Si par un miracle les médias de masse capitalistes, demain devenaient libres, indépendants des pouvoirs politiques et économiques, le peuple pourrait enfin se forger une représentation sur le monde fondée sur la réalité, ce qui pourrait peut-être mener à des changements majeurs. Et nous pensons que ces changements pourraient avoir lieu rapidement.
Toutefois, c’est là quelque chose d’actuellement impossible, représentant à tout le moins une mise en avant de la charrue avant les bœufs, comme on dit. C’est-à-dire qu’il faudrait que tout change avant que tout puisse changer, que l’argent ne soit plus dans les mains d’une minorité qui décide, que les politiciens œuvrent pour le bien commun et non plus pour la reconduction de leurs prébendes, que le profit ne soit plus le leitmotiv de toute chose, mais donc aussi que les gens décident de se détourner des médias qui leur mentent, les distraient de la réalité, occultent les choses importantes et montent les gens les uns contre les autres, empêchant leur unité dans un combat commun.
Il faudrait donc tout changer avant que puissent changer les médias, mais nous sommes là dans une aporie, un paradoxe, car il semble que sans changement préalable des médias, sans informations vraies, le changement viendra difficilement.
Mais quand entendons-nous un vrai discours, une parole publique qui nous galvanise, nous fait frémir, nous fait sentir dans une commune vie, nous faisant ressentir que notre individualité peut avoir une importance pour l’ensemble, dans un monde ou au contraire le « chacun pour soi » instille l’idée dans nos têtes que « de toute façon un de plus ou un de moins dans la lutte… » ? Au-delà de ce que le marketing politico-médiatique nous laisse entendre tous les jours, que notre individualité n’a du sens que pour nous-mêmes : pouvoir d’achat, vote, « consommacteur », responsabilité individuelle, écogestes…
Ne rêvons pourtant pas trop, les médias dominants ne décideront pas de commencer à dire ce qui est important pour la majorité, à moins de croire aux contes de fées et d’être capables d’imaginer que les familles les plus riches qui les possèdent en ont pris le contrôle suite à un travail psychanalytique d’envergure où ils ont pu prendre conscience que leur richesse était indécente et qu’enfin ils allaient pouvoir le dire via leurs télévisions, journaux, sites internet, radios…
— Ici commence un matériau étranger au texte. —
Glycolysis/gluconeogenesis in Enterococcus faecalis TX1337RF
Subsystem of AGORA2 Enterococcus faecalis TX1337RF, a genome-scale metabolic model of Enterococcus faecalis TX1337RF, version 2.01. It holds 29 reactions and 35 genes.

reaction | equation | compartment | EC | gene rule | PMID
6PHBG: 6-phospho-beta-glucosidase | H2O + Salicin 6-phosphate -> 2-(Hydroxymethyl)phenol + D-Glucose 6-phosphate | cytosol | 3.2.1.86 | HMPREF1345_RS14720 or HMPREF1345_RS14715 or HMPREF1345_RS11330 or HMPREF1345_RS09625 | -
G6PI: alpha-D-Glucose 6-phosphate ketol-isomerase | D-Glucose 6-phosphate <-> beta-D-glucose 6-phosphate | cytosol | 5.3.1.9 | HMPREF1345_RS15270 | -
G6PI3: beta-D-Glucose 6-phosphate ketol-isomerase | beta-D-glucose 6-phosphate <-> D-Fructose 6-phosphate | cytosol | 5.3.1.9 | HMPREF1345_RS15270 | -
PFK: Phosphofructokinase | ATP + D-Fructose 6-phosphate -> ADP + D-Fructose 1,6-bisphosphate + H+ | cytosol | 2.7.1.11 | 1134802.3.857_22.peg | -
FBA: Fructose-Bisphosphate Aldolase | D-Fructose 1,6-bisphosphate <-> Dihydroxyacetone phosphate + Glyceraldehyde 3-phosphate | cytosol | 4.1.2.13 | 1134802.3.1918_5.peg or 1134802.3.587_5.peg | -
TPI: Triose-Phosphate Isomerase | Dihydroxyacetone phosphate <-> Glyceraldehyde 3-phosphate | cytosol | 5.3.1.1 | 1134802.3.266_45.peg | -
GAPD: Glyceraldehyde-3-Phosphate Dehydrogenase | Glyceraldehyde 3-phosphate + NAD+ + phosphate <-> 3-Phospho-D-glyceroyl phosphate + H+ + NADH | cytosol | 1.2.1.12, 1.2.1.59 | 1134802.3.264_11.peg or 1134802.3.988_11.peg | -
PGK: Phosphoglycerate Kinase | 3-Phospho-D-glycerate + ATP <-> 3-Phospho-D-glyceroyl phosphate + ADP | cytosol | 2.7.2.3 | 1134802.3.265_30.peg | -
FBP: Fructose-Bisphosphatase | D-Fructose 1,6-bisphosphate + H2O -> D-Fructose 6-phosphate + phosphate | cytosol | 3.1.3.11 | 1134802.3.235_9.peg | -
PGI: Glucose-6-Phosphate Isomerase | D-Glucose 6-phosphate <-> D-Fructose 6-phosphate | cytosol | 5.3.1.9 | - | -
PGMT2: phosphoglucomutase | beta D-Glucose 1-phosphate <-> beta-D-glucose 6-phosphate | cytosol | 5.4.2.2 | HMPREF1345_RS09395 or HMPREF1345_RS06310 or HMPREF1345_RS09645 | -
PGMT: Phosphoglucomutase | D-Glucose 1-phosphate <-> D-Glucose 6-phosphate | cytosol | 5.4.2.2, 5.4.2.5, 5.4.2.8 | HMPREF1345_RS14730 | -
6PHBG2: Salicin 6 phosphate glucohydrolase | H2O + Salicin 6-phosphate -> 2-(Hydroxymethyl)phenol + beta-D-glucose 6-phosphate | cytosol | 3.2.1.86 | HMPREF1345_RS11330 or HMPREF1345_RS09625 or HMPREF1345_RS14720 or HMPREF1345_RS14715 | -
AB6PGH: Arbutin 6-phosphate glucohydrolase | Arbutin 6-phosphate + H2O -> D-Glucose 6-phosphate + Hydroquinone | cytosol | 3.2.1.86 | HMPREF1345_RS14715 or HMPREF1345_RS14720 or HMPREF1345_RS09625 or HMPREF1345_RS11330 | -
AB6PGH2: Arbutin 6-phosphate glucohydrolase | Arbutin 6-phosphate + H2O -> beta-D-glucose 6-phosphate + Hydroquinone | cytosol | 3.2.1.86 | HMPREF1345_RS14715 or HMPREF1345_RS14720 or HMPREF1345_RS09625 or HMPREF1345_RS11330 | -
ACS: Acetyl Coenzyme A Synthetase | Acetate + ATP + CoA -> Acetyl-CoA + AMP + Diphosphate | cytosol | 6.2.1.1 | - | -
PDHbr: pyruvate dehydrogenase (dihydrolipoamide) reversible | S-Acetyldihydrolipoamide + CoA <-> Acetyl-CoA + dihydrolipoamide | cytosol | 2.3.1.12 | HMPREF1345_RS16080 | -
PDHc: pyruvate dehydrogenase (dihydrolipoamide dehydrogenase) | dihydrolipoamide + NAD+ -> H+ + lipoamide + NADH | cytosol | 1.8.1.4 | HMPREF1345_RS16085 or HMPREF1345_RS03720 | -
ALCD2x: alcohol dehydrogenase (ethanol) | Ethanol + NAD+ <-> Acetaldehyde + H+ + NADH | cytosol | 1.1.1.1, 1.1.1.71 | HMPREF1345_RS05360 | -
BGLA1: 6-phospho-beta-glucosidase | 6-Phospho-beta-D-glucosyl-(1,4)-D-glucose + H2O -> D-Glucose 6-phosphate + D-glucose | cytosol | 3.2.1.86 | HMPREF1345_RS14715 or HMPREF1345_RS14720 or HMPREF1345_RS09625 or HMPREF1345_RS11330 | -
GALM1r: aldose 1-epimerase (glucose), reversible | beta D-glucose <-> D-glucose | cytosol | 5.1.3.3 | HMPREF1345_RS03620 or HMPREF1345_RS13380 or HMPREF1345_RS09640 | -
HEX1: Hexokinase (D-Glucose:ATP) | ATP + D-glucose -> ADP + D-Glucose 6-phosphate + H+ | cytosol | 2.7.1.1, 2.7.1.2 | HMPREF1345_RS15445 | -
ENO: Enolase | D-Glycerate 2-phosphate <-> H2O + Phosphoenolpyruvate | cytosol | 4.2.1.11 | 1134802.3.267_3.peg | -
PYK: Pyruvate Kinase | ADP + H+ + Phosphoenolpyruvate -> ATP + Pyruvate | cytosol | 2.7.1.40 | 1134802.3.858_36.peg | -
LDH_L: L-Lactate Dehydrogenase | L-lactate + NAD+ <-> H+ + NADH + Pyruvate | cytosol | 1.1.1.27 | HMPREF1345_RS07950 or HMPREF1345_RS03930 | -
FRUK: fructose-1-phosphate kinase | ATP + D-Fructose 1-phosphate -> ADP + D-Fructose 1,6-bisphosphate + H+ | cytosol | 2.7.1.56 | (HMPREF1345_RS11620 or HMPREF1345_RS05985) and HMPREF1345_RS11620 | -
HEXb: ATPD-glucose 6-phosphotransferase | ATP + beta D-glucose -> ADP + beta-D-glucose 6-phosphate + H+ | cytosol | 2.7.1.1 | HMPREF1345_RS15445 | -
PFK_2: Phosphofructokinase | ATP + D-Tagatose 6-phosphate -> ADP + H+ + D-Tagatose 1,6-biphosphate | cytosol | 2.7.1.11 | ((HMPREF1345_RS05985 or HMPREF1345_RS11620) and HMPREF1345_RS11620) or HMPREF1345_RS07705 | -
PGM: Phosphoglycerate Mutase | D-Glycerate 2-phosphate <-> 3-Phospho-D-glycerate | cytosol | 5.4.2.1, 5.4.2.11, 5.4.2.12 | 1134802.3.1144_33.peg or 1134802.3.1225_33.peg or 1134802.3.2087_33.peg | -

Genes: HMPREF1345_RS14720, HMPREF1345_RS14715, HMPREF1345_RS11330, HMPREF1345_RS09625, HMPREF1345_RS05360, 1134802.3.267_3.peg, 1134802.3.1918_5.peg, 1134802.3.587_5.peg, 1134802.3.235_9.peg, HMPREF1345_RS11620, HMPREF1345_RS05985, HMPREF1345_RS15270, HMPREF1345_RS03620, HMPREF1345_RS13380, HMPREF1345_RS09640, 1134802.3.264_11.peg, 1134802.3.988_11.peg, HMPREF1345_RS15445, HMPREF1345_RS07950, HMPREF1345_RS03930, HMPREF1345_RS16080, HMPREF1345_RS16085, HMPREF1345_RS03720, 1134802.3.857_22.peg, HMPREF1345_RS07705, 1134802.3.265_30.peg, 1134802.3.1144_33.peg, 1134802.3.1225_33.peg, 1134802.3.2087_33.peg, HMPREF1345_RS14730, HMPREF1345_RS09395, HMPREF1345_RS06310, HMPREF1345_RS09645, 1134802.3.858_36.peg, 1134802.3.266_45.peg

Derrière le masque du « vrai débat », de la « liberté d’expression », nous sommes tous les jours confrontés à ces situations où la parole est censurée, la réalité déformée, les propos creux, où l’on ne peut pas exprimer et dire que tout « fonctionne » mais dans un grand et total dysfonctionnement. La pensée, dans ce système, est morte, et ceux dont la parole est médiatisée sont le plus souvent ces colporteurs du vide, ces hérauts du statu quo ; ces experts des mots creux, des sons vides, de ces litanies qui sont plus des tentatives de convaincre que des expressions profondes de la pensée.
Or, « le franc-parler démocratique se distingue du parler craintif et soumis de l’esclave, il ose introduire le risque de l’inégalité et de la rupture des unanimités passives ». Ce parler-vrai, cette parrêsia, s’oppose aussi « au discours des flatteurs », il est celui qui, « à l’inverse des démagogues ne cherchant à faire entendre au peuple que les opinions que ce dernier prend plaisir à écouter, prend sur lui de proclamer des vérités désagréables à entendre », qui n’est pas non plus « un mode de « tout dire » […] qui serait finalement le droit reconnu à tous de dire tout et n’importe quoi, qu’on fait valoir comme preuve du bon fonctionnement démocratique(1) ». Et ce parler-vrai publiquement exprimé n’atteint sa vraie valeur démocratique que si celui qui le permet, l’État en l’occurrence, accepte que ce qui sera dit contienne le risque d’introduction d’une modification dans le réel, un changement véritable donc, qui pourrait être défavorable à certains.
Pourtant, ce n’est pas cela que nous observons. Les paroles médiatisées sont plutôt détachées de ceux qui les prononcent, ces derniers n’étant pas vraiment impliqués dans ce qu’ils disent, mais plutôt occupés à faire de la « communication ».